Truck drivers and the country’s major airlines joined with the official Opposition Saturday to criticize the Trudeau’s government’s new public health rules that will apply to international travellers, rules that were announced Friday.
One of the new rule changes would eliminate the requirement for a molecular test for COVID-19 for fully vaccinated Canadians returning from a stay of three days or less but keeps the test requirement in place for Canadians returning from longer stays and for all foreign nationals, including Americans, arriving in Canada.
“By only focussing on short trips and Canadian travellers, government has taken a piecemeal approach that is not justified or based on science,” Canadian Airlines Council of Canada CEO Peter McNaney said in a statement. “To our knowledge, no other country in the world has adopted such a narrow approach.”

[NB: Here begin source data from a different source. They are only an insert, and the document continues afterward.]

Vitamin B2 metabolism in Klebsiella pneumoniae UHKPC22
Subsystem of AGORA2 Klebsiella pneumoniae UHKPC22, a genome-scale metabolic model of Klebsiella pneumoniae UHKPC22, version 2.01. It holds 16 reactions and 23 genes.
Reactions are grouped by the subsystem they have in other AGORA2 strains.

1. 3,4-Dihydroxy-2-butanone-4-phosphate synthase (DB4PS), EC 4.1.99.12
   D-ribulose 5-phosphate(2-) -> 3,4-dihydroxy-2-butanone 4-phosphate + Formate + proton  (cytoplasm)
   Genes: 1284820.3."2310_6.peg or 1284820.3.2419_6".peg

2. riboflavin synthase (RBFSa), EC 2.5.1.9
   4-(1-D-Ribitylamino)-5-aminouracil + 3,4-dihydroxy-2-butanone 4-phosphate -> 6,7-Dimethyl-8-(1-D-ribityl)lumazine + 2 Water + hydrogenphosphate  (cytoplasm)
   Genes: 1284820.3.4632_8.peg

3. riboflavin synthase (RBFSb), EC 2.5.1.9
   2 6,7-Dimethyl-8-(1-D-ribityl)lumazine -> 4-(1-D-Ribitylamino)-5-aminouracil + Riboflavin  (cytoplasm)
   Genes: 1284820.3.5300_10.peg

4. CTP:riboflavin 5-phosphotransferase (RBF5PT)
   CTP + Riboflavin <-> CDP + FMN + proton  (cytoplasm)
   Genes: WP_002917950.1

5. Acid Phosphatase (FMN) (ACP1_FMN_), EC 3.1.3.2
   FMN + Water -> hydrogenphosphate + Riboflavin  (cytoplasm)
   Genes: WP_004151530.1 or WP_002895889.1

6. Riboflavin Kinase (RBFK), EC 2.7.1.26
   ATP + Riboflavin -> ADP + FMN + proton  (cytoplasm)
   Genes: 1284820.3.396_17_19.peg

7. FMN Adenylyltransferase (FMNAT), EC 2.7.7.2
   ATP + FMN + proton -> Flavin adenine dinucleotide oxidized + Diphosphate  (cytoplasm)
   Genes: 1284820.3.396_17_19.peg

8. FMN reductase (FMNRx), EC 1.5.1.29
   FMN + proton + Nicotinamide adenine dinucleotide - reduced -> Reduced FMN + Nicotinamide adenine dinucleotide  (cytoplasm)
   Genes: HK38_RS18440 or WP_002898812.1

9. diaminohydroxyphosphoribosylaminopryrimidine deaminase (25drapp) (DHPPDA2), EC 3.5.4.26
   2,5-Diamino-6-(ribosylamino)-4-(3H)-pyrimidinone 5-phosphate + Water + proton -> 5-Amino-6-(5-phosphoribosylamino)uracil + Ammonium  (cytoplasm)
   Genes: 1284820.3.4631_2_5.peg

10. 5-amino-6-(5-phosphoribosylamino)uracil reductase (APRAUR), EC 1.1.1.193
   5-Amino-6-(5-phosphoribosylamino)uracil + proton + Nicotinamide adenine dinucleotide phosphate - reduced -> 5-Amino-6-(5-phosphoribitylamino)uracil + Nicotinamide adenine dinucleotide phosphate  (cytoplasm)
   Genes: 1284820.3.4631_2_5.peg

11. pyrimidine phosphatase (PMDPHT), EC 3.1.3.-
   5-Amino-6-(5-phosphoribitylamino)uracil + Water -> 4-(1-D-Ribitylamino)-5-aminouracil + hydrogenphosphate  (cytoplasm)
   Genes: WP_002911505.1

12. Ferroxidase (FERO), EC 1.16.3.1
   4 Fe2+ + 4 proton + O2 -> 4 Fe3+ + 2 Water  (cytoplasm)
   Genes: HK38_RS21745

13. GTP cyclohydrolase II (GTPCII), EC 3.5.4.25
   GTP + 3 Water -> 2,5-Diamino-6-hydroxy-4-(5-phosphoribosylamino)-pyrimidine + Formate + 2 proton + Diphosphate  (cytoplasm)
   Genes: 1284820.3.2310_6.peg

14. diaminohydroxyphosphoribosylaminopyrimidine deaminase (DHPPDA), EC 3.5.4.26
   2,5-Diamino-6-hydroxy-4-(5-phosphoribosylamino)-pyrimidine + Water + proton -> 5-Amino-6-(5-phosphoribosylamino)uracil + Ammonium  (cytoplasm)
   Genes: (HK38_RS04325 and (HK38_RS04325 or WP_004152032.1)) or HK38_RS18975 or WP_002905525.1

15. GTP diphosphokinase (GTPDPK), EC 2.7.6.5
   ATP + GTP -> AMP + Guanosine 3-diphosphate 5-triphosphate + proton  (cytoplasm)
   Genes: HK38_RS07170 or HK38_RS26815

16. 5-Nucleotidase (dTMP) (NTD5_a), EC 3.1.3.35, 3.1.3.5, 3.1.3.89
   Water + NMN -> hydrogenphosphate + N-Ribosylnicotinamide  (cytoplasm)
   Genes: HK38_RS20205 or HK38_RS03830 or HK38_RS09840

Airlines, as well as other industry lobby groups such as the Canadian Chamber of Commerce, believe the requirement for a molecular test should be eliminated for all fully vaccinated travellers. On that point, those industry groups will have an ally in the official Opposition which is expected to press the government on the new rules when the new Parliament opens next week.
“This is a half measure, and I think it’s confusing, and I think that the prime minister ought to start listening to his own expert advisory panel. Scrapping the PCR test specifically for vaccinated travellers, it’s not something that the panel ever required,” said Melissa Lantsman, the Conservative MP for Thornhill, Ont., and her party’s transport critic.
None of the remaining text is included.